Over the next two months or so, measurements would be taken of the orbit of Dimorphos to assess the success of the project. The orbits of the binary asteroids are such that they are in eclipse when looked at from Earth i.e., are one behind the other. In fact, therefore, Dimorphos had never even been seen from Earth! The normal period of orbit of Dimorphos around Didymos has been estimated through Earth-based telescopes by measuring the variation in light as the binary-asteroids change their positions relative to each other. The same technique would be used in the coming days to estimate the new period of Dimorphos’ orbit after the impact, not just by NASA but by numerous collaborating observatories around the Earth. Preliminary estimates before the actual test were that a change in orbital time of 73 seconds would be deemed a success, although DART scientists hope for a larger change of about 10 minutes!

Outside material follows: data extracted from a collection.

Path2Models BMID000000141961: Citrate cycle (TCA cycle)
Organism: Methanobacterium sp. (strain AL-21)
20 reactions and 41 genes.
The model assigns no subsystems; reactions are grouped by the KEGG pathway of their KEGG reaction. Arrows are two-way because the pipeline did not curate directions.

1. oxalosuccinate carboxy-lyase (2-oxoglutarate-forming) (MNXR5404_i), EC 1.1.1.41, 1.1.1.42, 4.1.1.-
   H(+) + oxalatosuccinate(3-) <-> CO(2) + 2-oxoglutarate  (intracellular)

2. 2-oxoglutarate:ferredoxin oxidoreductase (decarboxylating) (MNXR3972_i), EC 1.2.7.3
   2 H(+) + CO(2) + 2 reduced ferredoxin + succinyl-CoA(5-) <-> CoA + 2 oxidized ferredoxin + 2-oxoglutarate  (intracellular)
   Genes: Metbo_2406 or Metbo_2407 or Metbo_2408 or Metbo_2409 or Metbo_2450 or Metbo_2451 or Metbo_2051

3. R00621 (MNXR59171_i), EC 1.2.4.2
   2 H(+) + 2-oxoglutarate + Thiamine diphosphate <-> CO(2) + 3-Carboxy-1-hydroxypropyl-ThPP  (intracellular)
   Genes: Metbo_2051 or Metbo_2406 or Metbo_2407 or Metbo_2408 or Metbo_2409 or Metbo_2450 or Metbo_2451

4. R03316 (MNXR59473_i), EC 1.2.4.2
   [Dihydrolipoyllysine-residue succinyltransferase] S-succinyldihydrolipoyllysine + Thiamine diphosphate <-> 3-Carboxy-1-hydroxypropyl-ThPP + Enzyme N6-(lipoyl)lysine  (intracellular)
   Genes: Metbo_2051 or Metbo_2406 or Metbo_2407 or Metbo_2408 or Metbo_2409 or Metbo_2450 or Metbo_2451

5. enzyme N6-(dihydrolipoyl)lysine:NAD+ oxidoreductase (MNXR60456_i), EC 1.8.1.4
   H(+) + NADH(2-) + Enzyme N6-(lipoyl)lysine <-> dihydrolipoylprotein + NAD(+)  (intracellular)
   Genes: Metbo_2051 or Metbo_2406 or Metbo_2407 or Metbo_2408 or Metbo_2409 or Metbo_2450 or Metbo_2451 or Metbo_0487 or Metbo_0488 or Metbo_0489 or Metbo_0490

6. succinyl-CoA:enzyme N6-(dihydrolipoyl)lysine S-succinyltransferase (MNXR15076_i), EC 2.3.1.61
   dihydrolipoylprotein + succinyl-CoA(5-) <-> CoA + [Dihydrolipoyllysine-residue succinyltransferase] S-succinyldihydrolipoyllysine  (intracellular)
   Genes: Metbo_2051 or Metbo_2406 or Metbo_2407 or Metbo_2408 or Metbo_2409 or Metbo_2450 or Metbo_2451

7. acetyl-CoA:enzyme N6-(dihydrolipoyl)lysine S-acetyltransferase (MNXR15075_i), EC 2.3.1.12
   dihydrolipoylprotein + acetyl-CoA(4-) <-> CoA + [Dihydrolipoyllysine-residue acetyltransferase] S-acetyldihydrolipoyllysine  (intracellular)
   Genes: Metbo_2051 or Metbo_0487 or Metbo_0488 or Metbo_0489 or Metbo_0490

8. R03270 (MNXR59470_i), EC 1.2.4.1
   H(+) + [Dihydrolipoyllysine-residue acetyltransferase] S-acetyldihydrolipoyllysine + Thiamine diphosphate <-> 2-Hydroxyethyl-ThPP + Enzyme N6-(lipoyl)lysine  (intracellular)
   Genes: Metbo_2051 or Metbo_0487 or Metbo_0488 or Metbo_0489 or Metbo_0490

9. pyruvate:thiamin diphosphate acetaldehydetransferase (decarboxylating) (MNXR59103_i), EC 1.2.4.1, 2.2.1.6, 4.1.1.1
   H(+) + H(+) + pyruvate + Thiamine diphosphate <-> CO(2) + 2-Hydroxyethyl-ThPP  (intracellular)
   Genes: Metbo_0092 or Metbo_0093 or Metbo_0566 or Metbo_2051 or Metbo_0487 or Metbo_0488 or Metbo_0489 or Metbo_0490

10. pyruvate:ferredoxin 2-oxidoreductase (CoA-acetylating) (MNXR56605_i), EC 1.2.7.-, 1.2.7.1
   H(+) + CO(2) + reduced ferredoxin + acetyl-CoA(4-) <-> CoA + oxidized ferredoxin + pyruvate  (intracellular)
   Genes: Metbo_0487 or Metbo_0488 or Metbo_0489 or Metbo_0490 or Metbo_2051 or MetaCyc_GI5U_507_MONOMER or MetaCyc_GI5U_2502_MONOMER or MetaCyc_GI5U_505_MONOMER or MetaCyc_GI5U_506_MONOMER or MetaCyc_GI5U_508_MONOMER

11. Pyruvate:carbon-dioxide ligase (ADP-forming) (MNXR4112_i), EC 6.4.1.1
   pyruvate + ATP + bicarbonate <-> H(+) + oxaloacetate + ADP + phosphate  (intracellular)
   Genes: Metbo_0395 or Metbo_0764 or MetaCyc_GI5U_410_MONOMER or MetaCyc_GI5U_790_MONOMER

12. acetyl-CoA:oxaloacetate C-acetyltransferase (thioester-hydrolysing) (MNXR1298_i), EC 2.3.3.1, 2.3.3.3, 4.1.3.7
   H2O + acetyl-CoA(4-) + oxaloacetate <-> H(+) + CoA + citrate  (intracellular)
   Genes: Metbo_0430 or Metbo_0476 or MetaCyc_GI5U_445_MONOMER or MetaCyc_GI5U_494_MONOMER

13. acetyl-CoA:oxaloacetate C-acetyltransferase [(pro-S)-carboxymethyl-forming, ADP-phosphorylating] (MNXR389_i), EC 2.3.3.8, 4.1.3.6
   CoA + citrate + ATP <-> acetyl-CoA(4-) + oxaloacetate + ADP + phosphate  (intracellular)
   Genes: Metbo_0430 or Metbo_0476

14. (S)-malate:NAD+ oxidoreductase (MNXR3464_i), EC 1.1.1.299, 1.1.1.37, 1.1.1.38
   H(+) + NADH(2-) + oxaloacetate <-> NAD(+) + (S)-malate  (intracellular)
   Genes: Metbo_0579 or MetaCyc_GI5U_602_MONOMER

15. (S)-malate hydro-lyase (fumarate-forming) (MNXR2338_i), EC 4.2.1.2
   H2O + fumarate(2-) <-> (S)-malate  (intracellular)
   Genes: Metbo_0382 or Metbo_0429 or Metbo_0484 or Metbo_0744 or MetaCyc_GI5U_502_MONOMER or MetaCyc_GI5U_769_MONOMER

16. citrate hydro-lyase (cis-aconitate-forming) (MNXR443_i), EC 4.2.1.3, 4.2.1.4
   H2O + cis-aconitate(3-) <-> citrate  (intracellular)

17. Succinate:CoA ligase (ADP-forming) (MNXR4958_i), EC 6.2.1.4, 6.2.1.5
   ADP + phosphate + succinyl-CoA(5-) <-> CoA + succinate(2-) + ATP  (intracellular)
   Genes: Metbo_0628 or Metbo_2405

18. Succinate:CoA ligase (GDP-forming) (MNXR55927_i), EC 6.2.1.4
   H(+) + CoA + succinate(2-) + GTP <-> GDP(2-) + phosphate + succinyl-CoA(5-)  (intracellular)
   Genes: Metbo_0628 or Metbo_2405

19. Succinate:CoA ligase (IDP-forming) (MNXR59181_i), EC 6.2.1.4
   H(+) + phosphate + IDP + succinyl-CoA(5-) <-> CoA + succinate(2-) + ITP(3-)  (intracellular)
   Genes: Metbo_0628 or Metbo_2405

20. Succinate:ubiquinone oxidoreductase (MNXR35686_i), EC 1.3.5.1
   succinate(2-) + Ubiquinone <-> Ubiquinol + fumarate(2-)  (intracellular)
   Genes: Metbo_0043 or Metbo_0664 or Metbo_2112 or Metbo_2113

While the main “planetary defense” goal of the DART Mission, with echoes of famous and dramatic Hollywood movies, has understandably grabbed the headlines and most of the media coverage, the Mission also incorporates several innovative and important technologies, and involves multiple collaborating agencies and companies from both the US and internationally.
DART uses NASA’s NEXT-C (NASA Evolutionary Xenon Thruster-Commercial) solar powered electric propulsion system, rather than the conventional tiny rocket thrusters for the steering maneuvers to the final crash point. Thrust is produced by acceleration of ions or electrically charged atoms from the xenon propellant, improving upon earlier versions tried out in the Dawn and Deep Space 1 Missions.
Whereas the DART impactor craft itself is roughly a 1 metre cube, its main power source is a novel Roll-out Solar Array (ROSA) earlier demonstrated on the International Space Station in 2017. The flexible “wings” are rolled up during launch and, later in space, unfurl and straighten out to 8.5 metres length. This new version, flown in space for the first time by DART, would be used in future missions. Interestingly, a small portion of this solar array also demonstrates a new Transformational Solar Array with high-efficiency solar cells and reflective concentrators along the array length, delivering three times the power of current solar arrays. This may even obviate expensive nuclear power for electricity.
All in all, a very interesting technology demonstration for “planetary defence” with, undoubtedly, many further tests to come.